Нашел тропку, оббитую ледком, что вела по отлогу берега вниз, к самой воде. Спустился.
Бледное занавешенное солнце слабо подсвечивало налипший ко льду побуревший снег. Узкая полоска тихой воды, лениво толкаясь о берег, отступала без плеска, чуть набегая на искрошенные тонкие закраины. Река ожидала скорого времени, чтобы буйно ожить. Поверху, на залежалом состарившемся снегу валялись камни, палки с гвоздями, пустые консервные банки, жидкая черная земля — набросали, черти. Вода с каждым годом хуже, думал Соков, рыбы меньше, плохо ей здесь, душно. Скоро купаться перестанем. Дно гаже делается, ил уже, муть. Хмыкнул: на таком дне, утони, и лежать противно.

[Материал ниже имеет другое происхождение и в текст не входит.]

# Cardiospasm

Organism: Homo sapiens
Source: Enrichr library Rare Diseases AutoRIF ARCHS4 Predictions
Set type: genes associated with a disease
Resource: https://amp.pharm.mssm.edu/geneshot/

Genes (200):
TOM1 MFN2 ANAPC2 CMTR1 TBC1D2B CENPB CLUH LRRC59 ACTN4 CTNNA1 PLCB3 ACP2 NDST1 BLTP2 SRC PACSIN2 ABCD1 ARHGEF11 GALNT2 TRIP10 PXDC1 CAPNS1 ZC3H7B MAN2B1 TSPAN4
TMBIM1 SLC39A7 TFE3 CLCN7 COPG1 NOMO2 GANAB NECTIN2 UPF1 TMEM63B NOP9 ACSL1 IL13RA1 TGOLN2 MAT1A PVR ICAM1 BCL3 EHBP1L1 CTSA SLC4A2 RRBP1 H6PD CTSZ LAMP1
FOSL2 CAPZB LASP1 FCGRT ADIPOR2 TAOK2 PHRF1 NUCB1 GLUD1 FLII SRXN1 CFB INPPL1 STEAP3 CERS2 INF2 SURF4 ATP13A3 DNM2 KIF1C TPD52L2 SEC61A1 ZC3H12A UBE2Z NAGLU
GAA CHPF2 APH1A PSAP ANKRD52 INTS1 MYO1C FURIN NACC1 TRIM25 SDF4 GRINA MYO1E TJP2 ATRN PNPLA6 NIBAN2 ZDHHC5 ATXN7L3 CLPTM1 FAM120A SZRD1 CHMP4B C8A B4GALT5
PLXNB2 ACADVL WDR81 GAK RAB35 SLC39A14 HDLBP OGDH SCAF1 SQSTM1 AKT1 CYFIP1 NINJ1 ABCC1 BAG6 SQOR SPSB1 MGAT1 PLEKHM2 RXRA USP19 PTPA SBNO2 CREG1 PFKFB3
MYO9B PI4K2B ILRUN ARHGAP31 AKT1S1 TICAM1 NFKB2 MINK1 HTT MAPKAPK2 RAPGEF1 DLST SEPTIN9 CALR MAPKAP1 SMG5 EIF4G1 GNB2 POR CTSD ISY1-RAB43 ANO6 SPHK1 TMEM127 CAPN1
TPCN1 MYH9 P4HB PPIF AGPAT3 ESRRA NOMO1 LRP1 PTPN1 MOGS IER3 TBC1D9B TNS3 PC RNF19B USF2 KHNYN ERF ALDH4A1 APLP2 RNH1 NFE2L1 HEXB IGF2R ANXA11
SUPT6H AP1B1 EHD1 EPHX1 WDR1 PPARD GRN SLC12A4 TLN1 RAB20 TNIP1 MGAT4B RPS6KA4 CEBPB SIRPA EHD4 PKM OSGIN1 CDC42BPB RAB5C PRKACA ARHGEF2 GNS SLC38A10 OGFR
Compound: ACROLEIN
Species: Homo sapiens
Database: DSigDB
Evidence: text mining of abstracts

Genes named with it (34):
- ROS1 (ROS proto-oncogene 1, receptor tyrosine kinase): PMID 24762416, 24055756, 22001351, 21854768, 22360685, 23220588
- TRPA1 (transient receptor potential cation channel subfamily A member 1): PMID 20237474, 24172941, 21075522, 21074632, 21972382, 21972382
- RNASEH2A (ribonuclease H2 subunit A): PMID 23710287, 23763486, 21778411, 22740640, 22740640, 22740640
- MTR (5-methyltetrahydrofolate-homocysteine methyltransferase): PMID 24831349, 21081153, 23888609, 24113583, 21352229, 21823221
- ABCA1 (ATP binding cassette subfamily A member 1): PMID 20153347, 23026831, 20555145, 21778411, 23515618, 22244891
- TXN (thioredoxin): PMID 20049861, 24157358, 21812108, 22360685, 21704744, 21704744
- KEAP1 (kelch like ECH associated protein 1): PMID 21601586, 23954767, 20153624, 24131734, 22964642
- IL6 (interleukin 6): PMID 20417516, 23719924, 21732531, 21070758, 21265103, 21318888
- SLC7A1 (solute carrier family 7 member 1): PMID 22108327, 24131562, 23174086, 24362318, 20110101, 23582993
- VTRNA1-1 (vault RNA 1-1): PMID 21074632, 21074632, 20419599, 21903934, 21903934, 21868092
- MUC5AC (mucin 5AC, oligomeric mucus/gel-forming): PMID 21265101, 24012931, 23328517, 21036164, 20359552, 20060463
- HMOX1 (heme oxygenase 1): PMID 21422526, 20471460, 24134095, 24291451, 24291451, 21504135
- SOD1 (superoxide dismutase 1): PMID 22595316, 21738470, 25067875, 20079426, 21216240, 22740640
- ALDH1B1 (aldehyde dehydrogenase 1 family member B1): PMID 20062057, 20062057, 21256123, 21256123, 22339434, 22740640
- TP53 (tumor protein p53): PMID 21090699, 20158384, 22434021, 21714128, 23042304, 24026667
- MAPK3 (mitogen-activated protein kinase 3): PMID 21422526, 20421692, 22983351, 23893683, 23893683, 21664222
- RHO (rhodopsin): PMID 22655376, 23954767, 21309688, 24631333, 22906079, 23726881
- HEBP1 (heme binding protein 1): PMID 24667599, 21422526, 21601586, 23954767, 23901044, 21504135
- TRAPPC9 (trafficking protein particle complex subunit 9): PMID 24816802, 22746209, 21259292, 23712027, 20709855, 20188957
- SMOX (spermine oxidase): PMID 21732531, 23828398, 21318888, 23707493, 21187074, 24009852
- CASP3 (caspase 3): PMID 22675432, 22997880, 24586814, 24581246, 24581246, 24140045
- OPTN (optineurin): PMID 20689505, 20971918, 23594194, 24581246, 22983351, 22983351
- AKR1B1 (aldo-keto reductase family 1 member B): PMID 21329684, 21276777, 23928303, 24113547, 21048316, 23200945
- POLD4 (DNA polymerase delta 4, accessory subunit): PMID 23026831, 21812108, 23515618, 24558308, 24024160
- TNF (tumor necrosis factor): PMID 22434021, 21357942, 23719924, 23047847, 22705057, 23953484
- ALB (albumin): PMID 20006585, 21457771, 20713407, 21953681, 19686037, 24500381
- ATP8A2 (ATPase phospholipid transporting 8A2): PMID 20411305, 23261472, 20049861, 20940037, 24631333, 23026831
- MPO (myeloperoxidase): PMID 23878965, 25099132, 20809237, 23039888, 22939138, 22898174
- DECR1 (2,4-dienoyl-CoA reductase 1): PMID 20555145, 22071286, 20149621, 23981515, 20924577
- PRDX5 (peroxiredoxin 5): PMID 24157358, 21812108, 22360685, 21704744, 24024160
- VEGFA (vascular endothelial growth factor A): PMID 22693632, 21527748, 21309688, 24140045, 22906079, 21306579
- BCL2 (BCL2 apoptosis regulator): PMID 24483236, 21854768, 23320028, 23745582, 23770200
- ARCN1 (archain 1 coat protein complex I subunit delta): PMID 22675432, 23594194, 23416264, 21972382, 20060463, 23770200
- GPX1 (glutathione peroxidase 1): PMID 24213014, 24277845, 23888609, 20110101, 22349402, 22349402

Но почему человеку нельзя с этим, ну, как у нас с Веркой? Почему тошно, стыдно?.. А может, просто во мне силы нет нужной, крепости нет, чтоб такое смело нести? Нести и не спотыкаться, не оглядываться, не ахать. Пускай все против, а я бы стоял на своем, потому что чист и желания мои естественные. Я ближе ей хотел быть. Отцом, другом. Но не любовником — нет… Тянула она меня, правда. Хотелось погладить, поцеловать. Хотелось. Да и сейчас хочется… Но, может, прошло бы? У пацанов же проходит. Растут, и проходит. Может, и у меня бы так? Помню, весной, когда пацаном был, малолеткой, тоже дурел, прямо как сейчас, сосало, тянуло. А потом куда-то делось все, пропало, ушло. Может, и теперь бы так? И осталось бы отцовство одно, чувства родственные, спокойные.
А они, друзья-знакомые, вокруг-то? Нет бы посочувствовать, подсказать, помочь. Затрещали, злопыхатели, любопытна им, есть об чем языками почесать. Из-за них рухнуло все, обломки одни, собирай не соберешь.